• DIRECTIONS FOR THIS TASK: Every line below from the one containing "- K6V25_01505: penicillin-binding" through the one containing "Genome GCF_000023065.1 (Gammaproteobacteria);" must be transcribed exactly. Omit all lines outside that stretch.

• RECORDS PROVIDED:
Organism: Homo sapiens

Components:
TIPE2 (Tumor necrosis factor alpha-induced protein 8-like protein 2, UniProt Q6P589)
LGALS12 (Galectin-12, UniProt Q96DT0)
NPTN (Neuroplastin, UniProt Q9Y639)

hu.MAP: huMAP3_12962.1
Evidence: machine learning method evidence used in automatic assertion (ECO:0008004)

Complex: Predicted complex LGALS12-NPTN-TIPE2
Complex Portal accession: CPX-15231
Pathway: Mismatch repair - Thiorhodovibrio winogradskyi
KEGG pathway twg03430
Organism: Thiorhodovibrio winogradskyi (Prokaryotes > Bacteria > other Gammaproteobacteria > Thiorhodovibrio)
Class: Genetic Information Processing > Replication and repair

DNA mismatch repair (MMR) is a highly conserved biological pathway that plays a key role in maintaining genomic stability. MMR corrects DNA mismatches generated during DNA replication, thereby preventing mutations from becoming permanent in dividing cells. MMR also suppresses homologous recombination and was recently shown to play a role in DNA damage signaling. Defects in MMR are associated with genome-wide instability, predisposition to certain types of cancer including HNPCC, resistance to certain chemotherapeutic agents, and abnormalities in meiosis and sterility in mammalian systems. The Escherichia coli MMR pathway has been extensively studied and is well characterized. In E. coli, the mismatch-activated MutS-MutL-ATP complex licenses MutH to incise the nearest unmethylated GATC sequence. UvrD and an exonuclease generate a gap. This gap is filled by pol III and DNA ligase. The GATC sites are then methylated by Dam. Several human MMR proteins have been identified based on their homology to E. coli MMR proteins. These include human homologs of MutS and MutL. Although E. coli MutS and MutL proteins are homodimers, human MutS and MutL homologs are heterodimers. The role of hemimethylated dGATC sites as a signal for strand discrimination is not conserved from E. coli to human. Human MMR is presumed to be nick-directed in vivo, and is thought to discriminate daughter and template strands using a strand-specific nick.

## Genes
mutS (Thiowin_03105): DNA mismatch repair protein MutS [K03555]
mutL (Thiowin_00396): DNA mismatch repair protein MutL [K03572]
uvrD (Thiowin_00483): DNA helicase II [K03657; EC 5.6.2.4]
sbcB (Thiowin_04753): Exodeoxyribonuclease I [K01141; EC 3.1.11.1]
xseA (Thiowin_02634): Exodeoxyribonuclease 7 large subunit [K03601; EC 3.1.11.6]
xseB (Thiowin_05089): Exodeoxyribonuclease 7 small subunit [K03602; EC 3.1.11.6]
recJ (Thiowin_02873): Single-stranded-DNA-specific exonuclease RecJ [K07462; EC 3.1.-.-]
ssb_1 (Thiowin_01653): Helix-destabilizing protein [K03111]
ssb_3 (Thiowin_02530): Helix-destabilizing protein [K03111]
ssb_4 (Thiowin_04059): Helix-destabilizing protein [K03111]
dnaE (Thiowin_02792): DNA polymerase III subunit alpha [K02337; EC 2.7.7.7]
dnaN (Thiowin_00003): DNA polymerase III subunit beta [K02338; EC 2.7.7.7]
dnaX (Thiowin_04845): DNA polymerase III subunit tau [K02343; EC 2.7.7.7]
holA (Thiowin_01479): DNA polymerase III subunit delta [K02340; EC 2.7.7.7]
holB (Thiowin_00418): DNA polymerase III subunit delta' [K02341; EC 2.7.7.7]
polC (Thiowin_00880): DNA polymerase III PolC-type [K02342; EC 2.7.7.7]
dnaQ (Thiowin_02805): DNA polymerase III subunit epsilon [K02342; EC 2.7.7.7]
holC (Thiowin_00965): DNA polymerase III subunit chi [K02339; EC 2.7.7.7]
ligA_2 (Thiowin_04439): DNA ligase [K01972; EC 6.5.1.2]
Thhalv10021386m.g, Thhalv10011327m.g, Thhalv10003513m.g, Thhalv10021279m.g, Thhalv10016537m.g, Thhalv10020436m.g, Thhalv10008037m.g, Thhalv10026202m.g, Thhalv10029142m.g, Thhalv10015720m.g, Thhalv10019570m.g, Thhalv10009692m.g, Thhalv10012551m.g, Thhalv10013095m.g, Thhalv10015597m.g, Thhalv10001236m.g, Thhalv10010172m.g, Thhalv10021276m.g, Thhalv10026467m.g, Thhalv10010494m.g, Thhalv10007182m.g, Thhalv10025278m.g, Thhalv10022822m.g, Thhalv10009879m.g, Thhalv10014678m.g,
Thhalv10013409m.g, Thhalv10022656m.g, Thhalv10013046m.g, Thhalv10020856m.g, Thhalv10026407m.g, Thhalv10022547m.g, Thhalv10013564m.g, Thhalv10024130m.g, Thhalv10013674m.g, Thhalv10016949m.g, Thhalv10008268m.g, Thhalv10004121m.g, Thhalv10011797m.g, Thhalv10003527m.g, Thhalv10017502m.g, Thhalv10000919m.g, Thhalv10004308m.g, Thhalv10007559m.g, Thhalv10006672m.g, Thhalv10019498m.g, Thhalv10020323m.g, Thhalv10001245m.g, Thhalv10001621m.g, Thhalv10029177m.g, Thhalv10013378m.g,
Thhalv10015590m.g, Thhalv10000003m.g, Thhalv10016087m.g, Thhalv10020366m.g, Thhalv10007360m.g, Thhalv10010353m.g, Thhalv10027302m.g, Thhalv10011795m.g, Thhalv10019807m.g, Thhalv10026945m.g, Thhalv10009529m.g, Thhalv10004355m.g, Thhalv10008314m.g, Thhalv10024581m.g, Thhalv10018014m.g, Thhalv10021674m.g, Thhalv10002346m.g, Thhalv10008464m.g, Thhalv10019292m.g, Thhalv10024860m.g, Thhalv10027526m.g, Thhalv10023643m.g, Thhalv10017768m.g, Thhalv10001651m.g, Thhalv10026566m.g,
Thhalv10022010m.g, Thhalv10022326m.g, Thhalv10018680m.g, Thhalv10013656m.g, Thhalv10025589m.g, Thhalv10023948m.g, Thhalv10009676m.g, Thhalv10024564m.g, Thhalv10003853m.g, Thhalv10022397m.g, Thhalv10022959m.g, Thhalv10014182m.g, Thhalv10020980m.g, Thhalv10026608m.g, Thhalv10011122m.g, Thhalv10000141m.g, Thhalv10009062m.g, Thhalv10026320m.g, Thhalv10004486m.g, Thhalv10008276m.g, Thhalv10010786m.g, Thhalv10004215m.g, Thhalv10005636m.g, Thhalv10019871m.g, Thhalv10022174m.g,
Thhalv10005496m.g, Thhalv10016716m.g, Thhalv10005260m.g, Thhalv10012950m.g, Thhalv10006845m.g, Thhalv10028773m.g, Thhalv10002599m.g, Thhalv10013137m.g, Thhalv10001709m.g, Thhalv10017395m.g, Thhalv10004268m.g, Thhalv10008538m.g, Thhalv10014594m.g, Thhalv10016398m.g, Thhalv10029413m.g, Thhalv10014959m.g, Thhalv10002645m.g, Thhalv10016791m.g, Thhalv10011375m.g, Thhalv10026404m.g, Thhalv10018490m.g, Thhalv10019837m.g, Thhalv10014276m.g, Thhalv10025705m.g, Thhalv10027601m.g,
Thhalv10021379m.g, Thhalv10001314m.g, Thhalv10009701m.g, Thhalv10019887m.g, Thhalv10012471m.g, Thhalv10028798m.g, Thhalv10003708m.g, Thhalv10010488m.g, Thhalv10018730m.g, Thhalv10026587m.g, Thhalv10006204m.g, Thhalv10009024m.g, Thhalv10001242m.g, Thhalv10013789m.g, Thhalv10027407m.g, Thhalv10010675m.g, Thhalv10009585m.g, Thhalv10021465m.g, Thhalv10014219m.g, Thhalv10018401m.g, Thhalv10027967m.g, Thhalv10024425m.g, Thhalv10012078m.g, Thhalv10020290m.g, Thhalv10022340m.g,
Thhalv10001950m.g, Thhalv10024346m.g, Thhalv10020328m.g, Thhalv10012780m.g, Thhalv10008716m.g, Thhalv10006662m.g, Thhalv10012583m.g, Thhalv10025671m.g, Thhalv10020044m.g, Thhalv10004276m.g, Thhalv10000225m.g, Thhalv10027775m.g, Thhalv10013323m.g, Thhalv10004214m.g, Thhalv10010917m.g, Thhalv10028105m.g, Thhalv10021998m.g, Thhalv10008463m.g, Thhalv10026998m.g, Thhalv10016144m.g, Thhalv10002677m.g, Thhalv10023404m.g, Thhalv10001580m.g, Thhalv10003510m.g, Thhalv10000891m.g,
Thhalv10003455m.g, Thhalv10006099m.g, Thhalv10012754m.g, Thhalv10013002m.g, Thhalv10025118m.g, Thhalv10021722m.g, Thhalv10012929m.g, Thhalv10008333m.g, Thhalv10001568m.g, Thhalv10012857m.g, Thhalv10027644m.g, Thhalv10026372m.g, Thhalv10010625m.g, Thhalv10006979m.g, Thhalv10005813m.g, Thhalv10001607m.g, Thhalv10017843m.g, Thhalv10014584m.g, Thhalv10014724m.g, Thhalv10000421m.g, Thhalv10026873m.g, Thhalv10003906m.g, Thhalv10016271m.g, Thhalv10009396m.g, Thhalv10010553m.g,
Thhalv10008053m.g, Thhalv10024786m.g, Thhalv10018505m.g, Thhalv10008337m.g, Thhalv10023577m.g, Thhalv10004160m.g, Thhalv10020134m.g, Thhalv10029191m.g, Thhalv10026257m.g, Thhalv10015168m.g, Thhalv10015056m.g, Thhalv10007169m.g, Thhalv10004803m.g, Thhalv10018943m.g, Thhalv10001334m.g, Thhalv10003847m.g, Thhalv10024756m.g, Thhalv10015212m.g, Thhalv10009477m.g, Thhalv10027600m.g, Thhalv10007854m.g, Thhalv10025268m.g, Thhalv10014939m.g, Thhalv10008447m.g, Thhalv10007256m.g,
Thhalv10007948m.g, Thhalv10022460m.g, Thhalv10018722m.g, Thhalv10022552m.g, Thhalv10001113m.g, Thhalv10010768m.g, Thhalv10003750m.g, Thhalv10010269m.g, Thhalv10007142m.g, Thhalv10013611m.g, Thhalv10026343m.g, Thhalv10009331m.g, Thhalv10013224m.g, Thhalv10021015m.g, Thhalv10008732m.g, Thhalv10024438m.g, Thhalv10020141m.g, Thhalv10016205m.g, Thhalv10000279m.g, Thhalv10028141m.g, Thhalv10012957m.g, Thhalv10014031m.g, Thhalv10018983m.g, Thhalv10004199m.g, Thhalv10020714m.g,
Thhalv10027080m.g, Thhalv10006810m.g, Thhalv10025612m.g, Thhalv10027863m.g, Thhalv10017141m.g, Thhalv10018584m.g, Thhalv10011166m.g, Thhalv10007401m.g, Thhalv10009091m.g, Thhalv10013595m.g, Thhalv10028492m.g, Thhalv10014027m.g, Thhalv10027815m.g, Thhalv10019732m.g, Thhalv10008187m.g, Thhalv10019024m.g, Thhalv10009492m.g, Thhalv10007283m.g, Thhalv10026196m.g, Thhalv10021433m.g, Thhalv10012714m.g, Thhalv10000301m.g, Thhalv10015867m.g, Thhalv10019866m.g, Thhalv10018101m.g,
Thhalv10002813m.g, Thhalv10028760m.g, Thhalv10013871m.g, Thhalv10026934m.g, Thhalv10022986m.g, Thhalv10025944m.g, Thhalv10013680m.g, Thhalv10009635m.g, Thhalv10006295m.g, Thhalv10006681m.g, Thhalv10008594m.g, Thhalv10003525m.g, Thhalv10022262m.g, Thhalv10000804m.g, Thhalv10027357m.g, Thhalv10010564m.g, Thhalv10007619m.g, Thhalv10023590m.g, Thhalv10006202m.g, Thhalv10026004m.g, Thhalv10016086m.g, Thhalv10020522m.g, Thhalv10001696m.g, Thhalv10017392m.g, Thhalv10016139m.g,
Thhalv10021536m.g, Thhalv10010987m.g, Thhalv10009065m.g, Thhalv10022005m.g, Thhalv10013257m.g, Thhalv10019942m.g, Thhalv10009069m.g, Thhalv10029371m.g, Thhalv10025928m.g, Thhalv10002060m.g, Thhalv10008864m.g, Thhalv10023475m.g, Thhalv10010054m.g, Thhalv10008913m.g, Thhalv10020357m.g, Thhalv10019253m.g, Thhalv10028267m.g, Thhalv10009376m.g, Thhalv10023348m.g, Thhalv10009277m.g, Thhalv10017174m.g, Thhalv10006643m.g, Thhalv10009054m.g, Thhalv10007007m.g, Thhalv10026381m.g,
Thhalv10028171m.g, Thhalv10005455m.g, Thhalv10023296m.g, Thhalv10020194m.g, Thhalv10025739m.g, Thhalv10015634m.g, Thhalv10009238m.g, Thhalv10024553m.g, Thhalv10024512m.g, Thhalv10004438m.g, Thhalv10000200m.g, Thhalv10000231m.g, Thhalv10023729m.g, Thhalv10017378m.g, Thhalv10012512m.g, Thhalv10007685m.g, Thhalv10020854m.g, Thhalv10025087m.g, Thhalv10017866m.g, Thhalv10019348m.g, Thhalv10019620m.g, Thhalv10009207m.g, Thhalv10004087m.g, Thhalv10012852m.g, Thhalv10028209m.g,
beta-Lactam resistance - Bacteroides salyersiae
KEGG pathway bsal01501
Organism: Bacteroides salyersiae (Prokaryotes > Bacteria > Bacteroidota > Bacteroides)
Only part of this genome's gene assignments is listed here.
Class: Human Diseases > Drug resistance: antimicrobial

The beta-lactam antibiotics are the most widely used group of antibiotics, which exert their effect by interfering with the structural crosslinking of peptidoglycans in bacterial cell walls. Over the past decades, a rapid increase in the number of beta-lactam-resistant clinical isolates is observed. Bacterial resistance to beta-lactam antibiotics can be achieved by any of the following strategies: producing inactivating enzymes called beta-lactamases, altering the beta-lactam targets of penicillin-binding proteins (PBPs), reducing transport of beta-lactams into the periplasmic space via changes in porins, and using the mechanisms for exclusion of beta-lactams by way of efflux pumps. Resistance may result from intrinsic properties of organisms, through gene mutations, and through plasmid- and transposon-specified genes.

Interactions and regulation (reference wiring, genes placed by orthology)
- Key: -> activation, -| inhibition, => induced expression, =| repressed expression, --- binding, -+- dissociation, ..> indirect effect, -/- lost interaction, ... state change.
- bla -| beta-Lactam antibiotics
- beta-Lactam antibiotics -| K6V25_14810 [mrcA]; K6V25_01505 [mrdA]; K6V25_05550 [ftsI]; the complex of K6V25_07590 [acrB] + K6V25_01805 [acrA] group (K6V25_01805 [acrA], K6V25_07595 [acrA], K6V25_10265 [acrA], K6V25_20285 [acrA]) + K6V25_00840 [tolC] group (K6V25_00840 [tolC], K6V25_06820 [tolC], K6V25_16190 [tolC], K6V25_18535 [tolC])

Genes
- K6V25_01805: efflux RND transporter periplasmic adaptor subunit [K03585]
- K6V25_07595: efflux RND transporter periplasmic adaptor subunit [K03585]
- K6V25_10265: efflux RND transporter periplasmic adaptor subunit [K03585]
- K6V25_20285: efflux RND transporter periplasmic adaptor subunit [K03585]
- K6V25_05550: transpeptidase family protein [K03587; EC 3.4.16.4]
- K6V25_14810: transglycosylase domain-containing protein [K05366; EC 2.4.99.28, 3.4.16.4]
- K6V25_01505: penicillin-binding protein 2 [K05515; EC 3.4.16.4]
- K6V25_00840: TolC family protein [K12340]
- K6V25_06820: TolC family protein [K12340]
- K6V25_16190: TolC family protein [K12340]
- K6V25_18535: TolC family protein [K12340]
- bla (K6V25_01225): class A beta-lactamase [K17836; EC 3.5.2.6]
- bla (K6V25_16720): class A beta-lactamase, subclass A2 [K17836; EC 3.5.2.6]
- K6V25_07590: efflux RND transporter permease subunit [K18138]

Modules complete in this genome
- beta-Lactam resistance, Bla system (M00627)
Type III secretion system in Tolumonas auensis DSM 9187

Genome GCF_000023065.1 (Gammaproteobacteria); 2 of 37 orthologous groups present.

- MltE, Lytic murein transglycosylase or regulatory protein (may contain LysM/invasin domain), includes type III secretion system proteins IagB/IpgF/YsaH (COG0741): TOLA_RS03925 (WP_012728992.1, 637 aa), TOLA_RS04665 (WP_012729135.1, 469 aa)
- YopM, Type III secretion system effector YopM, contains leucine-rich repeats (COG4886): TOLA_RS11010 (WP_015879235.1, 454 aa)
Not found in this genome: FlgN (COG3418), LcrH (COG6021), LcrQ (COG6030), SctA (COG6009), SctB (COG6010), SctD (COG6011), SctE (COG5613), SctF (COG6012), SctG (COG3126), SctI (COG6013), SctJ (COG4669), SctK (COG6014), SctL (COG1317), SctN (COG1157), SctO (COG6015), SctP (COG6016), SctQ (COG1886), SctR (COG4790), SctS (COG4794), SctT (COG4791), SctU (COG4792), SctV (COG4789), SctW (COG6017), SycN (COG6023), TyeA (COG6024), YlqH (COG2257), YopE (COG6025), YopH (COG5599), YopP (COG6026), YopR (COG6028), YopT (COG6029), YscB (COG6020), YscE (COG6019), YscG (COG6018), YscX (COG6022)
Type III secretion system in Azorhizobium caulinodans ORS 571

Genome GCF_000010525.1 (Alphaproteobacteria); 3 of 37 orthologous groups present.

- MltE, Lytic murein transglycosylase or regulatory protein (may contain LysM/invasin domain), includes type III secretion system proteins IagB/IpgF/YsaH (COG0741): AZC_RS03175 (WP_070097019.1, 207 aa), AZC_RS06395 (WP_043878991.1, 727 aa), AZC_RS19685 (WP_012172350.1, 220 aa)
- SctN, Flagellar biosynthesis/Type III secretion system ATPase FliI/YscN/InvC/EscN, SctN family (COG1157): AZC_RS03295 (WP_012169177.1, 440 aa)
- SctQ, Flagellar biosynthesis/Type III secretion system protein FliN/YscQ/SpaO/HrcQ, SctQ family (COG1886): AZC_RS03270 (WP_012169172.1, 120 aa)
Not found in this genome: FlgN (COG3418), LcrH (COG6021), LcrQ (COG6030), SctA (COG6009), SctB (COG6010), SctD (COG6011), SctE (COG5613), SctF (COG6012), SctG (COG3126), SctI (COG6013), SctJ (COG4669), SctK (COG6014), SctL (COG1317), SctO (COG6015), SctP (COG6016), SctR (COG4790), SctS (COG4794), SctT (COG4791), SctU (COG4792), SctV (COG4789), SctW (COG6017), SycN (COG6023), TyeA (COG6024), YlqH (COG2257), YopE (COG6025), YopH (COG5599), YopM (COG4886), YopP (COG6026), YopR (COG6028), YopT (COG6029), YscB (COG6020), YscE (COG6019), YscG (COG6018), YscX (COG6022)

• RESPONSE TO THIS TASK:
- K6V25_01505: penicillin-binding protein 2 [K05515; EC 3.4.16.4]
- K6V25_00840: TolC family protein [K12340]
- K6V25_06820: TolC family protein [K12340]
- K6V25_16190: TolC family protein [K12340]
- K6V25_18535: TolC family protein [K12340]
- bla (K6V25_01225): class A beta-lactamase [K17836; EC 3.5.2.6]
- bla (K6V25_16720): class A beta-lactamase, subclass A2 [K17836; EC 3.5.2.6]
- K6V25_07590: efflux RND transporter permease subunit [K18138]

Modules complete in this genome
- beta-Lactam resistance, Bla system (M00627)
Type III secretion system in Tolumonas auensis DSM 9187

Genome GCF_000023065.1 (Gammaproteobacteria); 2 of 37 orthologous groups present.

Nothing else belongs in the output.